2017 was a year of new technology, emerging competition, and better insights. 2018 is all about honing your digital marketing strategy and figuring out how best to stand out. As you gear up for your first quarter of the year, a strong strategy can lead to higher sales, new customers, and sustainable long-term growth.
Things we already know:
Trying to reach 18-35 year-olds? Good luck doing so through online ads and banners. In fact, one study found that users between the ages of 18-35 are more likely to ignore online banner and digital ads more than those on TV and radio or even in newspapers.
“Moreover, 54% of internet users don’t click on banner ads simply because they don’t trust them,” - Jeremy Goldman, Inc.com.
People crave validation and referrals. Need to make a quick decision on what new shoes to buy? Ask a friend. Looking to get a new car? Ask your resident car aficionado. Curious what new country you should travel to? Check out your favorite travel blogger’s site. Customers aren’t spending less; they’re simply asking more questions. Partner programs and channels let companies get ahead of the conversation and help influence whose speaking about their brand and which customers they’re attracting.
As a modern marketer, community manager, or founder; it's up to you to stay up to date and be heard through the mess of online ads and ad blockers. But how? Here are a few things you should try in 2018.
The biggest problem with companies that dive into influencer marketing or large partnerships is that they focus too much on the partner’s brand and not enough on who they’re speaking to. It’s easy to pop open google and look up Instagram’s Top 100 Accounts, but it isn’t always easy to predict how much ROI working with those partners would provide.
It’s okay — we’ve all been there. Social media influencers, large partners, and big splashy campaigns are sexy. Working with people that speak directly to your potential customers, however, is even more enticing. Instead of focusing on a big splash ad or working with large social media influencers, try focusing on partners that connect with your ideal customer.
Start by creating a customer persona: who are they, what do they do, how many times do they need to interact with you before they buy, what problem are you solving for them? Now take a step back. Where do these people hang out online? What do these people do for entertainment? When do you want to reach them? Now, think about who owns the places these people hang out on.
If your ideal customer is a casual consumer that’s interested in wilderness activities and travel, look at travel bloggers that connect with those people. If you’re looking for a young urban professional that’s looking for a date, try thinking about when’s the right time to reach them? Is it on their commute? Is it late at night? What platforms and who are they interacting with at that time?
It’s easy to fall into the trap of thinking about ‘what do our customers want to hear.’ Instead of fixating on copy changes and graphics fixes, experiment with timing. There’s nothing more powerful than hitting the right customer at the right time with the right proposition.
Think about a time where you were on vacation, you did something crazy — entirely out of character, not because you overthought at the moment. As a marketer, try experimenting with ‘finding those moments.’
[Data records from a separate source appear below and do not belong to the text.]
Organism: Bos taurus
Source: Gene Ontology annotations
Aspect: biological process
Evidence codes: IEA electronic annotation

Genes annotated directly: involved in, IEA (4):
- MBL2 (mannose binding lectin 2)
- SYK (spleen associated tyrosine kinase)
- LBP (lipopolysaccharide binding protein)
- CLEC7A (C-type lectin domain containing 7A)

Further genes annotated to more specific terms (18):
- LY96 (lymphocyte antigen 96)
- TLR4 (toll like receptor 4)
- TNIP2 (TNFAIP3 interacting protein 2)
- S100A14 (S100 calcium binding protein A14)
- NMI (N-myc and STAT interactor)
- TICAM2 (TIR domain containing adaptor molecule 2)
- TBK1 (TANK binding kinase 1)
- ECSIT (ECSIT signaling integrator)
- RELA (RELA proto-oncogene, NF-kB subunit)
- IRAK1 (interleukin 1 receptor associated kinase 1)
- MYD88 (MYD88 innate immune signal transduction adaptor)
- TRAF6 (TNF receptor associated factor 6)
- PRKCE (protein kinase C epsilon)
- TIRAP (TIR domain containing adaptor protein)
- TICAM1 (TIR domain containing adaptor molecule 1)
- CD14 (CD14 molecule)
- RAB11FIP2 (RAB11 family interacting protein 2)
- RIPK2 (receptor interacting serine/threonine kinase 2)

GO term: cell surface pattern recognition receptor signaling pathway
The series of molecular signals initiated by a ligand binding to a cell surface pattern recognition receptor (PRR). PRRs bind pathogen-associated molecular pattern (PAMPs), structures conserved among microbial species.
Identifier: GO:0002752
Synonyms: cell surface PAMP receptor signaling pathway; cell surface pathogen receptor signaling pathway; cell surface pattern recognition receptor signalling pathway; cell surface PRR signaling pathway
Parent terms: is a innate immune response activating cell surface receptor signaling pathway; is a pattern recognition receptor signaling pathway
Child terms with annotated genes: cell surface toll-like receptor signaling pathway (18)
Phenotype: abnormal nocifensive behavior
Species: Rattus norvegicus
Database: Rat Genome Database, Mammalian Phenotype annotations
Description: any anomaly in a behavioral response to a noxious signal typically mediated by nociception
Identifier: MP:0020374
Synonyms: abnormal nocifensive behaviour
Parent terms: is a abnormal behavior

Genes whose perturbation gives this phenotype (2):
- Grm2 (glutamate metabotropic receptor 2): PMID:30283001
- Trpa1 (transient receptor potential cation channel, subfamily A, member 1): PMID:31969645
# ZNF512 (zinc finger protein 512)

Organism: Homo sapiens
Source: ChEA3 tissue library, colon
Content: genes co-expressed with the factor in samples of this tissue

Co-expressed genes (300):
RP11-266K4.1, RP11-23J9.7, RP3-465N24.5, CTD-2313N18.7, HMGB1P35, RP11-369J21.13, AC213203.1, IFITM4P, RP11-403I13.9, DEFB109D, ANTXRLP1, CTC-295J13.3, TRGV1, RPSAP41, GLUD1P6, RP1-172N19.1, AC131097.4, RP11-690I21.3, OR5BK1P, DASS-23B5.1, TTC36, CTXN2, ENPP7P3, DEFB109B, RP11-403I13.4,
OR2A1, RP11-382B18.5, RP11-885B4.2, HMGN2P47, PPP1R2P1, RP11-157L3.6, PGBD4P3, GPR79P, GIMD1, PFN1P3, CTD-2207L17.1, RP11-481L19.3, RP11-23J9.6, PFN1P6, MOXD2P, DEFB131A, RP3-511B24.5, ENPP7P7, RP11-15B24.3, RP11-84A14.6, RP11-119D9.4, RP11-303G3.6, NBPF5P, PRSS51, AC007228.8,
ERLEC1P1, SPINK7, RP11-433C9.3, AC144568.4, OR52H2P, RP11-403P17.5, PDZK1P1, OR8T1P, AC018804.6, RP11-262H14.11, RP11-481L19.2, AC090958.5, RP13-210D15.4, RP11-204M4.2, RP11-141C7.5, AC016582.2, MED28P7, AP002884.2, RFPL1, AC009120.3, AC025263.3, XX-FW81066F1.2, PFN1P4, SPDYE18, AC010642.2,
HMGN2P38, AC130709.1, FAM25BP, RP11-64D22.5, BMS1P7, HMGN2P35, AC004381.8, BP-2171C21.2, RP11-12A20.11, AP005242.1, RP11-74M13.5, RP11-553K23.2, CLDN34, C5orf67, SERTM2, AC092835.2, RPL13P6, ULK4P2, PTP4A1P6, SULT1A3, RP13-210D15.9, FAM25G, CEACAM20, NUP210P3, RP11-1221G12.2,
MRPL35P3, HSFY2, FAM238A, PARP4P3, RP11-508N22.9, KCNK4, AC005779.2, FAM25A, DEFB109A, OR5AH1P, ST3GAL1P1, GOLGA8M, HCG22, RP5-937E21.8, AC073135.8, CICP6, GRIFIN, UOX, ENPP7P2, CPLX3, KRT73, RP4-614O4.11, ZNF839P1, ENPP7P1, STRIP1,
RAB40AL, AC114737.3, RP11-98L12.2, MGAM2, RP11-192I24.1, ENPP7P4, CYP4A26P, ZNF705A, TDH, ETDB, CD99P1, RP11-50E11.2, OR6E1P, UBE2Q2P11, RP11-343C2.9, PFN1P10, AC007283.4, BMS1P3, GABARAPL3, RP11-343C2.7, MIPEPP3, AC010547.9, ACOT6, KRT89P, CR848007.2,
SMURF2P1, SIGLEC22P, RP11-100G15.12, RP11-1223D19.1, RP11-214K3.25, KIF28P, RP11-6B6.3, VPS11, ZCCHC18, CTD-2547E10.6, RP11-402G3.5, RP4-777O23.3, ANKRD18CP, CCDC179, RP11-727A23.8, PFN1P8, OR52V1P, RP11-404P21.9, CDRT15, RP11-551L14.8, NUPR2, NIPA2P1, RAB28P5, RP11-474N8.9, RP11-586K12.13,
TEX21P, RP11-55J15.2, ZNF883, ABCB1, RP11-392E22.5, PZP2P, MRPS6P2, GLUD1P2, PPP1R2P2, RP11-402G3.3, AC055876.1, HMGN2P27, RP11-495P10.10, CLEC20A, CSPG4P13, RP11-106M3.2, RP13-33H18.1, RPS21P4, NUS1P2, PLGLA, BMS1P4, PTCHD3P1, CTC-250P20.2, RP11-206L10.8, RP11-69H7.2,
SLC25A24P1, BMS1P2, MISFA, ADAM20P1, RP11-123K3.4, HCG27, RBMY2EP, RP11-248C1.3, RP11-113C12.4, CEP164P1, SLC6A21P, RP11-100G15.10, ZFP92, RNF126P1, RP11-440I14.4, CTC-459F4.6, NKX2-2, SCAMP1, RP11-330M2.4, TRIM26BP, GS1-124K5.8, RPL23AP34, ACR, KIZ, CCDC192,
OR14A2, LGALS9DP, TRIM17, AC023908.1, ALG1L2, CH17-478G19.2, ATE1OSP, FBP2, FAM86HP, IMPA1P1, RP11-505K9.4, RP11-894J14.5, CCL27, ALX3, GPR61, CSPG4P5, PGA5, HNRNPA1P62, FAM90A2P, RP11-12A20.13, UBE2L2, RP11-231C14.6, AC073464.7, RP5-875O13.6, RP11-340E6.1,
RP11-741G21.1, SNX18P26, TMED11P, OR7E13P, RP11-111F5.5, RP11-475I24.9, MT1CP, FAM27D1, SMIM10L2B, TRAJ53, GJA9, DCST1, LILRP2, AC007875.2, LDC1P, RP11-58C22.1, KRTAP5-2, SPTLC1P1, AL450992.6, YTHDF3, LA16C-306E5.2, U82670.9, FAM187B2P, RP11-353N4.5, RP11-295P9.13,
RP11-346J10.2, RP11-834C11.7, NPPA, RPL7P42, HMGB3P20, RP4-533D7.3, CALR4P, ACKR5, PDXDC2P, TPBGL, ZNF550, RP11-403F21.4, RP11-453E17.3, AC000095.12, RP11-141C7.2, BTNL10P, CLVS2, RP1-302G2.5, RP13-512J5.1, GCSHP3, DLGAP2, GS1-259H13.13, NPIPB1P, FAM86FP, LINC00674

For example, if you’re a B2B software company and you’re looking to influence someone to make a purchase. Think about where your ideal buyer is and what they’re thinking at the time. If your buyer is at work and they’re roaming LinkedIn, they’re more likely to interact with your link than perhaps in their spare time or on another social platform. After all — most people aren’t looking to purchase $60,000/year software while perusing Facebook on their bathroom break (even if they’re the right person). It’s all about timing.
It seems simple, but the content strategy is unbelievably important and challenging to get right (the first time). Creating a balance of helpful content and community-oriented campaigns can improve not only your conversions but also your NPS. If you’ve already figured out who your ideal customer is, now work on making them happy and successful.
Although customer success is a great way to keep your customers engaged and on track — it's better to equip them to be independently successful and excited about your product. Instead of focusing on content for the sake of SEO and sales, try experimenting with feel-good content and spotlights.
Have a client that’s performing super well? Build content around them and share it with your feed and customers. Have a partner that’s performing particularly well? Share their achievements with the rest of your community.
By celebrating the results of your partners and clients (or even your customer stories), you’re setting up new goals for your community to strive for.
An OK metric is when someone becomes satisfied with their performance and doesn’t believe they can improve anymore. A popular example of this when people start learning how to type, they practice, they strive for faster; more accurate results, and then nothing. We’re done improving. Although some people may be happy with their results and quickly forget how they learned in the first place, by pushing to be more than OK you learn new ways to move the dial.
Start by experimenting with a more prominent challenge for your partners, see how they respond. If a few of them exceed your expectations, share their success with your cohort. Often when partners understand where they stand amongst their peers, they’ll challenge themselves to keep up or excel further.
A new year is a great time to start experimenting with new tactics and suggestions. The most important thing to think about while testing out new experiments is how they’ll affect your primary goals. Work backward, explain your thought process to your team, and think about how each experiment is helping contribute to your goals. More importantly, strive to get it ‘a little right’ not perfect.